Probablemente una de las etapas históricas que mayores movimientos migratorios ha visto dio comienzo cuando el rey Atila y sus hordas de hunos se desplazaron a Europa y provocaron a su vez el movimiento de los pueblos germánicos de la Europa oriental. Es algo así como el efecto de una bola de billar golpeando a otras. Esta etapa se conoce, no por capricho, como el «período de las invasiones», aunque en realidad los movimientos migratorios son endémicos en las sociedades germánicas, y la única diferencia es que esta vez penetraron las fronteras del Imperio romano. Durante mucho tiempo, se han avalado las hipótesis etnocentristas de que Roma entró en decadencia coincidiendo con estas migraciones, pero la lectura atenta de los acontecimientos históricos demuestra que todo esto es matizable, y que allí daría comienzo un modelo sociopolítico en el que el poder iba a ser representado por las élites de los pueblos llegados de lugares distantes. Resultó ser que los bárbaros iban a ser emperadores. De hecho, y sin ir más lejos, la supervivencia de la cultura romana, de sus leyes y buena parte de sus costumbres, se debió a los reinos bárbaros que resultaron del desmembramiento del Imperio romano de Occidente.

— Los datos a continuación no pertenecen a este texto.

A human disease entry

## Genes
  REN (renin)
  AGT (angiotensinogen)
  ACE (angiotensin I converting enzyme)
  AGTR1 (angiotensin II receptor type 1)

## Pathways
  Renin-angiotensin system (hsa04614)
  Renin secretion (hsa04924)

## Networks
  Renin-angiotensin-aldosterone signaling (nt06316)

Name of this disease: Renal tubular dysgenesis
KEGG disease H00575
Category: Congenital malformation

Autosomal recessive renal tubular dysgenesis (RTD) is a rare lethal disorder characterized by the absence or incomplete differentiation of proximal tubules. Patients present persistent fetal anuria leading to oligohydramnios sequence. Homozygous or compound heterozygous mutations in the genes encoding renin, angiotensinogen, angiotensin converting enzyme or angiotensin II receptor type 1 may cause RTD. These genes are renin-angiotensin system components which regulate renal growth during embryogenesis.

## Classification
  Human diseases in ICD-11 classification > 20 Developmental anomalies > Structural developmental anomalies primarily affecting one body system > Structural developmental anomalies of the urinary system > LB30  Structural developmental anomalies of kidneys
  Pathway-based classification of diseases > Endocrine system > nt06316  Renin-angiotensin-aldosterone signaling

## Cross-references
  ICD-11: LB30.3
  MeSH: C537048
  OMIM: 267430

## References
  Benoit G et al. Hereditary kidney diseases: highlighting the importance of classical Mendelian phenotypes. Ann N Y Acad Sci 1214:83-98 (2010) PMID:20969579 [description, gene]
  Gubler MC and Antignac C. Renin-angiotensin system in kidney development: renal tubular dysgenesis. Kidney Int 77:400-6 (2010) PMID:19924102 [description, gene]
  Gribouval O et al. Mutations in genes in the renin-angiotensin system are associated with autosomal recessive renal tubular dysgenesis. Nat Genet 37:964-8 (2005) PMID:16116425 [gene]
  Tufro-McReddie A et al. Angiotensin II type 1 receptor: role in renal growth and gene expression during normal development. Am J Physiol 266:F911-8 (1994) PMID:8023970
Claudin-3 (gene CLDN3, UniProt O15551, HMDBP07609, locus 7q11.23); also called CPE-R 2, CPE-receptor 2, Clostridium perfringens enterotoxin receptor 2, Rat ventral prostate.1 protein homolog, hRVP1

Organism: Homo sapiens
Location: Cell membrane; Multi-pass membrane protein; Cell junction; tight junction
General function: Involved in structural molecule activity
Specific function: Plays a major role in tight junction-specific obliteration of the intercellular space, through calcium- independent cell-adhesion activity
Domains: PMP22_Claudin (PF00822)

Associated metabolites:
Calcium

Gene Ontology:
Component: cell part; membrane; membrane part; plasma membrane part; cell junction; cell-cell junction; occluding junction; tight junction
Function: structural molecule activity

References:
PMID 15489334, PMID 18083107, PMID 9441748, PMID 9334247
Reaction: 6-phospho-beta-D-glucosyl-(1->4)-beta-D-glucose (MNXM1107797) [side 1] + an [HPr]-L-histidine (MNXM162244) [side 1] = an [HPr protein]-Npi-phospho-L-histidine (MNXM162243) [side 1] + 2 H(+) (MNXM1) [side 1] + beta-cellobiose (MNXM726890) [side 2]
Mass and charge balanced. Transport between compartments.

The same reaction in each source database:
- MetaCyc: an [HPr protein]-Npi-phospho-L-histidine [inside] + beta-D-cellobiose [outside] => beta-D-cellobiose 6'-phosphate [inside] + an [HPr]-L-histidine [inside]

Names: protein-N(pi)-phosphohistidine--D-cellobiose phosphotransferase
EC numbers: 2.7.1.205 (protein-N(pi)-phosphohistidine--D-cellobiose phosphotransferase)
Source identifiers: MetaCyc RXN-15161
MetaNetX MNXR119181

Mucho tiempo más tarde, a mediados del siglo XIX, los irlandeses migraron en masa a los Estados Unidos como consecuencia de una terrible crisis de subsistencia (la llamada «hambruna de la patata», puesto que buena parte de la población dependía de la cosecha de este tubérculo, que fue afectado por una plaga) que hizo estragos en la población de la isla. Miles de familias se trasladaron al otro lado del Atlántico en busca de su supervivencia, y terminaron trabajando en difíciles condiciones para el crecimiento de las pujantes ciudades norteamericanas, y vertiendo su sangre en los campos de batalla de la Guerra de Secesión.
Los ejemplos son innumerables. Algunos mucho más antiguos, como los de los celtas o los colonizadores griegos y fenicios del Mediterráneo oriental; otros, mucho más recientes. Hay casos para dar y tomar, hasta el punto de que, en todo el mundo, no existe nadie ajeno a los movimientos migratorios. Si uno no ha migrado, lo hicieron sus padres. Si no, lo hicieron sus abuelos, y si no, alguno de sus antepasados. Con la única duda razonable de los habitantes de África oriental, hogar de nuestra Eva mitocondrial, todos somos fruto de las migraciones. Y estas son tan connaturales a nosotros como el deseo de una buena acogida en nuestro destino.